### REQUIREMENT
Report the lines of the data below that contain the string "glutamine".
═════ ENTRIES PROVIDED ═════
AGORA2 Brachyspira aalborgi PC5587 p: Peptide metabolism
Organism: Brachyspira aalborgi PC5587 p
18 reactions and 4 genes.

1. Hydrolysis of L-alanyl-L-aspartate, EC 3.4.11.23
   L-alanyl-L-aspartate + H2O <-> L-alanine + L-aspartate  (cytosol)
   Genes: Brachyspira_aalborgi_PC5587_p__.RAST.CDS.891 or Brachyspira_aalborgi_PC5587_p__.RAST.CDS.733 or Brachyspira_aalborgi_PC5587_p__.RAST.CDS.2205 or Brachyspira_aalborgi_PC5587_p__.RAST.CDS.1648
   MetaNetX MNXR63966

2. Hydrolysis of L-alanyl-L-glutamine, EC 3.4.11.23
   L-alanyl-L-glutamine + H2O <-> L-alanine + L-glutamine  (cytosol)
   Genes: Brachyspira_aalborgi_PC5587_p__.RAST.CDS.891 or Brachyspira_aalborgi_PC5587_p__.RAST.CDS.733 or Brachyspira_aalborgi_PC5587_p__.RAST.CDS.2205 or Brachyspira_aalborgi_PC5587_p__.RAST.CDS.1648
   MetaNetX MNXR63967

3. Hydrolysis of L-alanyl-L-glutamate, EC 3.4.11.23
   L-alanyl-L-glutamate + H2O <-> L-alanine + L-glutamate  (cytosol)
   Genes: Brachyspira_aalborgi_PC5587_p__.RAST.CDS.891 or Brachyspira_aalborgi_PC5587_p__.RAST.CDS.733 or Brachyspira_aalborgi_PC5587_p__.RAST.CDS.2205 or Brachyspira_aalborgi_PC5587_p__.RAST.CDS.1648
   MetaNetX MNXR46338

4. Hydrolysis of L-alanylglycine, EC 3.4.11.23
   L-alanylglycine + H2O <-> L-alanine + Glycine  (cytosol)
   Genes: Brachyspira_aalborgi_PC5587_p__.RAST.CDS.891 or Brachyspira_aalborgi_PC5587_p__.RAST.CDS.733 or Brachyspira_aalborgi_PC5587_p__.RAST.CDS.2205 or Brachyspira_aalborgi_PC5587_p__.RAST.CDS.1648
   MetaNetX MNXR63968

5. Hydrolysis of L-alanyl-L-histidine, EC 3.4.11.23
   L-alanyl-L-histidine + H2O <-> L-alanine + L-histidine  (cytosol)
   Genes: Brachyspira_aalborgi_PC5587_p__.RAST.CDS.891 or Brachyspira_aalborgi_PC5587_p__.RAST.CDS.733 or Brachyspira_aalborgi_PC5587_p__.RAST.CDS.2205 or Brachyspira_aalborgi_PC5587_p__.RAST.CDS.1648
   MetaNetX MNXR63969

6. Hydrolysis of L-alanyl-L-leucine, EC 3.4.11.23
   L-alanyl-L-leucine + H2O <-> L-alanine + L-leucine  (cytosol)
   Genes: Brachyspira_aalborgi_PC5587_p__.RAST.CDS.891 or Brachyspira_aalborgi_PC5587_p__.RAST.CDS.733 or Brachyspira_aalborgi_PC5587_p__.RAST.CDS.2205 or Brachyspira_aalborgi_PC5587_p__.RAST.CDS.1648
   MetaNetX MNXR14387

7. Hydrolysis of L-alanyl-L-threonine, EC 3.4.11.23
   L-alanyl-L-threonine + H2O <-> L-alanine + L-threonine  (cytosol)
   Genes: Brachyspira_aalborgi_PC5587_p__.RAST.CDS.891 or Brachyspira_aalborgi_PC5587_p__.RAST.CDS.733 or Brachyspira_aalborgi_PC5587_p__.RAST.CDS.2205 or Brachyspira_aalborgi_PC5587_p__.RAST.CDS.1648
   MetaNetX MNXR80879

8. Hydrolysis of L-methionyl-L-alanine, EC 3.4.11.23
   H2O + L-methionyl-L-alanine <-> L-alanine + L-methionine  (cytosol)
   Genes: Brachyspira_aalborgi_PC5587_p__.RAST.CDS.891 or Brachyspira_aalborgi_PC5587_p__.RAST.CDS.733 or Brachyspira_aalborgi_PC5587_p__.RAST.CDS.2205 or Brachyspira_aalborgi_PC5587_p__.RAST.CDS.1648
   MetaNetX MNXR80876

9. Hydrolysis of Glycyl-L-methionine, EC 3.4.11.23
   Glycyl-L-methionine + H2O <-> Glycine + L-methionine  (cytosol)
   Genes: Brachyspira_aalborgi_PC5587_p__.RAST.CDS.891 or Brachyspira_aalborgi_PC5587_p__.RAST.CDS.733 or Brachyspira_aalborgi_PC5587_p__.RAST.CDS.2205 or Brachyspira_aalborgi_PC5587_p__.RAST.CDS.1648
   MetaNetX MNXR63965

10. Hydrolysis of Glycyl-L-asparagine, EC 3.4.11.23
   Glycyl-L-asparagine + H2O <-> L-asparagine + Glycine  (cytosol)
   Genes: Brachyspira_aalborgi_PC5587_p__.RAST.CDS.891 or Brachyspira_aalborgi_PC5587_p__.RAST.CDS.733 or Brachyspira_aalborgi_PC5587_p__.RAST.CDS.2205 or Brachyspira_aalborgi_PC5587_p__.RAST.CDS.1648
   MetaNetX MNXR63971

11. Hydrolysis of Glycyl-L-aspartate, EC 3.4.11.23
   Glycyl-L-aspartate + H2O <-> L-aspartate + Glycine  (cytosol)
   Genes: Brachyspira_aalborgi_PC5587_p__.RAST.CDS.891 or Brachyspira_aalborgi_PC5587_p__.RAST.CDS.733 or Brachyspira_aalborgi_PC5587_p__.RAST.CDS.2205 or Brachyspira_aalborgi_PC5587_p__.RAST.CDS.1648
   MetaNetX MNXR63975

12. Hydrolysis of Glycyl-L-glutamine, EC 3.4.11.23
   Glycyl-L-glutamine + H2O <-> L-glutamine + Glycine  (cytosol)
   Genes: Brachyspira_aalborgi_PC5587_p__.RAST.CDS.891 or Brachyspira_aalborgi_PC5587_p__.RAST.CDS.733 or Brachyspira_aalborgi_PC5587_p__.RAST.CDS.2205 or Brachyspira_aalborgi_PC5587_p__.RAST.CDS.1648
   MetaNetX MNXR63972

13. Hydrolysis of Glycyl-L-glutamate, EC 3.4.11.23
   Glycyl-L-glutamate + H2O <-> L-glutamate + Glycine  (cytosol)
   Genes: Brachyspira_aalborgi_PC5587_p__.RAST.CDS.891 or Brachyspira_aalborgi_PC5587_p__.RAST.CDS.733 or Brachyspira_aalborgi_PC5587_p__.RAST.CDS.2205 or Brachyspira_aalborgi_PC5587_p__.RAST.CDS.1648
   MetaNetX MNXR63973

14. Hydrolysis of Glycylleucine, EC 3.4.11.2
   Glycylleucine + H2O <-> Glycine + L-leucine  (cytosol)
   Genes: Brachyspira_aalborgi_PC5587_p__.RAST.CDS.891 or Brachyspira_aalborgi_PC5587_p__.RAST.CDS.733 or Brachyspira_aalborgi_PC5587_p__.RAST.CDS.2205 or Brachyspira_aalborgi_PC5587_p__.RAST.CDS.1648
   MetaNetX MNXR100349

15. Hydrolysis of Glycylphenylalanine, EC 3.4.11.2
   Glycylphenylalanine + H2O <-> Glycine + L-phenylalanine  (cytosol)
   Genes: Brachyspira_aalborgi_PC5587_p__.RAST.CDS.891 or Brachyspira_aalborgi_PC5587_p__.RAST.CDS.733 or Brachyspira_aalborgi_PC5587_p__.RAST.CDS.2205 or Brachyspira_aalborgi_PC5587_p__.RAST.CDS.1648
   MetaNetX MNXR100357

16. Hydrolysis of Prolylglycine, EC 3.4.13.18
   Glycylproline + H2O <-> Glycine + L-proline  (cytosol)
   Genes: Brachyspira_aalborgi_PC5587_p__.RAST.CDS.891 or Brachyspira_aalborgi_PC5587_p__.RAST.CDS.733 or Brachyspira_aalborgi_PC5587_p__.RAST.CDS.2205 or Brachyspira_aalborgi_PC5587_p__.RAST.CDS.1648
   MetaNetX MNXR100360

17. Hydrolysis of Glycyl-L-tyrosine, EC 3.4.11.23
   Glycyl-L-tyrosine + H2O <-> Glycine + L-tyrosine  (cytosol)
   Genes: Brachyspira_aalborgi_PC5587_p__.RAST.CDS.891 or Brachyspira_aalborgi_PC5587_p__.RAST.CDS.733 or Brachyspira_aalborgi_PC5587_p__.RAST.CDS.2205 or Brachyspira_aalborgi_PC5587_p__.RAST.CDS.1648
   MetaNetX MNXR29607

18. Gly-Cys aminopeptidase
   Gly-Cys + H2O -> L-cysteine + Glycine  (cytosol)
   Genes: Brachyspira_aalborgi_PC5587_p__.RAST.CDS.891 or Brachyspira_aalborgi_PC5587_p__.RAST.CDS.733 or Brachyspira_aalborgi_PC5587_p__.RAST.CDS.2205 or Brachyspira_aalborgi_PC5587_p__.RAST.CDS.1648
   MetaNetX MNXR29604

Genes: Brachyspira_aalborgi_PC5587_p__.RAST.CDS.891, Brachyspira_aalborgi_PC5587_p__.RAST.CDS.733, Brachyspira_aalborgi_PC5587_p__.RAST.CDS.2205, Brachyspira_aalborgi_PC5587_p__.RAST.CDS.1648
═════
### ANSWER TO THE PROBLEM
2. Hydrolysis of L-alanyl-L-glutamine, EC 3.4.11.23
   L-alanyl-L-glutamine + H2O <-> L-alanine + L-glutamine  (cytosol)
12. Hydrolysis of Glycyl-L-glutamine, EC 3.4.11.23
   Glycyl-L-glutamine + H2O <-> L-glutamine + Glycine  (cytosol)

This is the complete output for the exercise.